Cette expérience comportait une difficulté particulière puisque nous sommes peu habitués à entendre notre voix telle que les autres l'entendent; elle nous parvient en effet modifiée par la résonance de notre boite crânienne.
Pour son expérience, Christine Rosa a procédé à l'aide d'une tâche motrice: les participants, tous droitiers, devaient indiquer si les mots entendus provenaient de l'enregistrement de leur voix, d'une voix familière ou d'une voix célèbre en appuyant sur une touche appropriée. La tâche a été répétée pour chacune des deux mains. Si la reconnaissance de sa propre voix est davantage traitée par l'hémisphère droit, cela devrait s'observer par une vitesse de réaction différente selon la main utilisée.

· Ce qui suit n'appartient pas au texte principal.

924. beta-glucuronidase reaction product export SKF 96990, periplasmatic
   SKF 96990 [cytosol] -> SKF 96990 [periplasm]

925. SKF 96990 diffusion extracellular to periplasm
   SKF 96990 [extracellular space] <-> SKF 96990 [periplasm]

926. SKF 89124 Glucuronide diffusion extracellular to periplasm
   SKF 89124 Glucuronide [extracellular space] <-> SKF 89124 Glucuronide [periplasm]

927. Glucuronate transport in via proton symport SKF 89124 Glucuronide, periplasmatic
   H+ [periplasm] + SKF 89124 Glucuronide [periplasm] -> H+ [cytosol] + SKF 89124 Glucuronide [cytosol]

928. beta-glucuronidase reaction product export Hydroxy Ropinirole, periplasmatic
   Hydroxy Ropinirole [cytosol] -> Hydroxy Ropinirole [periplasm]

929. Hydroxy Ropinirole diffusion extracellular to periplasm
   Hydroxy Ropinirole [extracellular space] <-> Hydroxy Ropinirole [periplasm]

930. rosuvastatin-glucuronide diffusion extracellular to periplasm
   rosuvastatin-glucuronide [extracellular space] <-> rosuvastatin-glucuronide [periplasm]

931. Glucuronate transport in via proton symport rosuvastatin-glucuronide, periplasmatic
   H+ [periplasm] + rosuvastatin-glucuronide [periplasm] -> H+ [cytosol] + rosuvastatin-glucuronide [cytosol]

932. beta-glucuronidase reaction product export rosuvastatin, periplasmatic
   rosuvastatin [cytosol] -> rosuvastatin [periplasm]

933. rosuvastatin diffusion extracellular to periplasm
   rosuvastatin [extracellular space] <-> rosuvastatin [periplasm]

934. R-6-Hydroxywarfarin Glucuronate diffusion extracellular to periplasm
   R-6-Hydroxywarfarin Glucuronate [extracellular space] <-> R-6-Hydroxywarfarin Glucuronate [periplasm]

935. Glucuronate transport in via proton symport R-6-Hydroxywarfarin Glucuronate, periplasmatic
   R-6-Hydroxywarfarin Glucuronate [periplasm] + H+ [periplasm] -> R-6-Hydroxywarfarin Glucuronate [cytosol] + H+ [cytosol]

936. beta-glucuronidase reaction product export R-6-Hydroxywarfarin, periplasmatic
   R-6-Hydroxywarfarin [cytosol] -> R-6-Hydroxywarfarin [periplasm]

937. R-6-Hydroxywarfarin diffusion extracellular to periplasm
   R-6-Hydroxywarfarin [extracellular space] <-> R-6-Hydroxywarfarin [periplasm]

938. R-7-Hydroxy Warfarin Glucuronate diffusion extracellular to periplasm
   R-7-Hydroxy Warfarin Glucuronate [extracellular space] <-> R-7-Hydroxy Warfarin Glucuronate [periplasm]

939. Glucuronate transport in via proton symport R-7-Hydroxy Warfarin Glucuronate, periplasmatic
   R-7-Hydroxy Warfarin Glucuronate [periplasm] + H+ [periplasm] -> R-7-Hydroxy Warfarin Glucuronate [cytosol] + H+ [cytosol]

940. beta-glucuronidase reaction product export R-7-Hydroxywarfarin, periplasmatic
   R-7-Hydroxywarfarin [cytosol] -> R-7-Hydroxywarfarin [periplasm]

941. R-7-Hydroxywarfarin diffusion extracellular to periplasm
   R-7-Hydroxywarfarin [extracellular space] <-> R-7-Hydroxywarfarin [periplasm]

L'expérience a en fait établi que la vitesse de réaction de la main gauche est plus grande lorsque les participants reconnaissent leur voix. La différence n'est que de 40 à 50 millisecondes, mais la vitesse de la main gauche égale alors celle de la main droite, qui est normalement supérieure chez les droitiers. Cette vitesse accrue de la main gauche ne s'observait pas lorsqu'il s'agissait des autres voix. Étant donné l'inversion à l'¦uvre dans la latéralisation cérébrale, le résultat obtenu signifie que l'hémisphère droit (commandant la main gauche) est effectivement davantage activé lorsque nous entendons notre propre voix.

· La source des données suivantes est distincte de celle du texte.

3860. Transport of 1-Oleoylglycerophosphocholine (Delta 9), EC 3.6.3.44, 3.6.3.1
   ATP [cytosol] + H2O [cytosol] + 1-Oleoylglycerophosphocholine (Delta 9) [cytosol] -> ADP [cytosol] + H+ [cytosol] + Pi [cytosol] + 1-Oleoylglycerophosphocholine (Delta 9) [extracellular]
   Genes: ABCB4 or ATP8B1 or ATP8B2 or ABCA1 or ATP10A
   Evidence: PMID 9070263, 11355874, 25947375 Closed in the default model.

3861. Transport of 1-Oleoylglycerophosphocholine (Delta 9), Vescicular, EC 3.6.3.44, 3.6.3.1
   1-Oleoylglycerophosphocholine (Delta 9) [extracellular] -> 1-Oleoylglycerophosphocholine (Delta 9) [cytosol]
   Evidence: PMID 10856719 Closed in the default model.

3862. Transport of 1-Palmitoleoylglycerophosphocholine (Delta 9), EC 3.6.3.44, 3.6.3.1
   ATP [cytosol] + H2O [cytosol] + 1-Palmitoleoylglycerophosphocholine (Delta 9) [cytosol] -> ADP [cytosol] + H+ [cytosol] + Pi [cytosol] + 1-Palmitoleoylglycerophosphocholine (Delta 9) [extracellular]
   Genes: ABCB4 or ATP8B1 or ATP8B2 or ABCA1 or ATP10A
   Evidence: PMID 9070263, 11355874, 25947375 Closed in the default model.

3863. Transport of 1-Palmitoleoylglycerophosphocholine (Delta 9), Vescicular, EC 3.6.3.44, 3.6.3.1
   1-Palmitoleoylglycerophosphocholine (Delta 9) [extracellular] -> 1-Palmitoleoylglycerophosphocholine (Delta 9) [cytosol]
   Evidence: PMID 10856719 Closed in the default model.

3864. Transport of 1-Stearoylglycerophosphocholine, EC 3.6.3.44, 3.6.3.1
   ATP [cytosol] + H2O [cytosol] + 1-Stearoylglycerophosphocholine [cytosol] -> ADP [cytosol] + H+ [cytosol] + Pi [cytosol] + 1-Stearoylglycerophosphocholine [extracellular]
   Genes: ABCB4 or ATP8B1 or ATP8B2 or ABCA1 or ATP10A
   Evidence: PMID 9070263, 11355874, 25947375 Closed in the default model.

3865. Transport of 1-Stearoylglycerophosphocholine, Vescicular, EC 3.6.3.44, 3.6.3.1
   1-Stearoylglycerophosphocholine [extracellular] -> 1-Stearoylglycerophosphocholine [cytosol]
   Evidence: PMID 10856719 Closed in the default model.

3866. Transport of 1-Didecanoylglycerophosphoethanolamine (C12:0 Pe), EC 3.6.3.1
   ATP [cytosol] + H2O [cytosol] + 1-Didecanoylglycerophosphoethanolamine (C12:0 Pe) [cytosol] -> ADP [cytosol] + H+ [cytosol] + Pi [cytosol] + 1-Didecanoylglycerophosphoethanolamine (C12:0 Pe) [extracellular]
   Genes: ATP11A or ATP11C
   Evidence: PMID 25947375 Closed in the default model.

3867. Transport of 1-Didecanoylglycerophosphoethanolamine (C12:0 Pe), Vescicular, EC 3.6.3.44, 3.6.3.1
   1-Didecanoylglycerophosphoethanolamine (C12:0 Pe) [extracellular] -> 1-Didecanoylglycerophosphoethanolamine (C12:0 Pe) [cytosol]
   Evidence: PMID 10856719 Closed in the default model.

3868. Transport of 1-Tridecanoylglycerophosphoethanolamine (C13:0 Pe), EC 3.6.3.1
   ATP [cytosol] + H2O [cytosol] + 1-Tridecanoylglycerophosphoethanolamine (C13:0 Pe) [cytosol] -> ADP [cytosol] + H+ [cytosol] + Pi [cytosol] + 1-Tridecanoylglycerophosphoethanolamine (C13:0 Pe) [extracellular]
   Genes: ATP11A or ATP11C
   Evidence: PMID 25947375 Closed in the default model.

3869. Transport of 1-Tridecanoylglycerophosphoethanolamine (C13:0 Pe), Vescicular, EC 3.6.3.44, 3.6.3.1
   1-Tridecanoylglycerophosphoethanolamine (C13:0 Pe) [extracellular] -> 1-Tridecanoylglycerophosphoethanolamine (C13:0 Pe) [cytosol]
   Evidence: PMID 10856719 Closed in the default model.

3870. Transport of 1-Myristoylglycerophosphoethanolamine (C14:0 Pe), EC 3.6.3.1
   ATP [cytosol] + H2O [cytosol] + 1-Myristoylglycerophosphoethanolamine (C14:0 Pe) [cytosol] -> ADP [cytosol] + H+ [cytosol] + Pi [cytosol] + 1-Myristoylglycerophosphoethanolamine (C14:0 Pe) [extracellular]
   Genes: ATP11A or ATP11C
   Evidence: PMID 25947375 Closed in the default model.

3871. Transport of 1-Myristoylglycerophosphoethanolamine (C14:0 Pe), Vescicular, EC 3.6.3.44, 3.6.3.1
   1-Myristoylglycerophosphoethanolamine (C14:0 Pe) [extracellular] -> 1-Myristoylglycerophosphoethanolamine (C14:0 Pe) [cytosol]
   Evidence: PMID 10856719 Closed in the default model.

3872. Transport of 1-Pentadecanoylglycerophosphoethanolamine (C15:0 Pe), EC 3.6.3.1
   ATP [cytosol] + H2O [cytosol] + 1-Pentadecanoylglycerophosphoethanolamine (C15:0 Pe) [cytosol] -> ADP [cytosol] + H+ [cytosol] + Pi [cytosol] + 1-Pentadecanoylglycerophosphoethanolamine (C15:0 Pe) [extracellular]
   Genes: ATP11A or ATP11C
   Evidence: PMID 25947375 Closed in the default model.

Ces travaux constituent donc une autre pièce ajoutée aux données indiquant que le siège de la conscience de soi loge dans l'hémisphère droit. «Ce serait plus précisément dans le lobe frontal droit, indique Christine Rosa. C'est là que résident les fonctions cognitives les plus évoluées, comme la planification de l'action et le raisonnement.»
Coopération plutôt que dominance
Si les habiletés cognitives de la conscience de soi sont spécifiques, cela veut-il dire que cette conscience est différente de la conscience tout court? Ici la chercheuse fait preuve de prudence. «Il n'y a pas de consensus sur les questions théoriques, répond-elle. Certains soutiennent qu'il s'agit de deux choses différentes et d'autres défendent l'idée que la conscience de soi est une partie de la conscience tout court. Mais rien n'est prouvé.»
Par ailleurs, ces nouvelles données sur la latéralisation assènent un autre coup au concept de la dominance hémisphérique. «C'est une notion archaïque, affirme Pascal Belin, codirecteur de la thèse de Christine Rosa avec Maryse Lassonde. La notion de dominance était fondée sur le fait que certaines fonctions motrices et langagières relèvent davantage de l'hémisphère gauche chez les droitiers, mais cela ne veut pas dire que cet hémisphère est dominant. Ce qu'on observe, c'est une coopération hémisphérique plutôt qu'une dominance de l'un ou de l'autre.»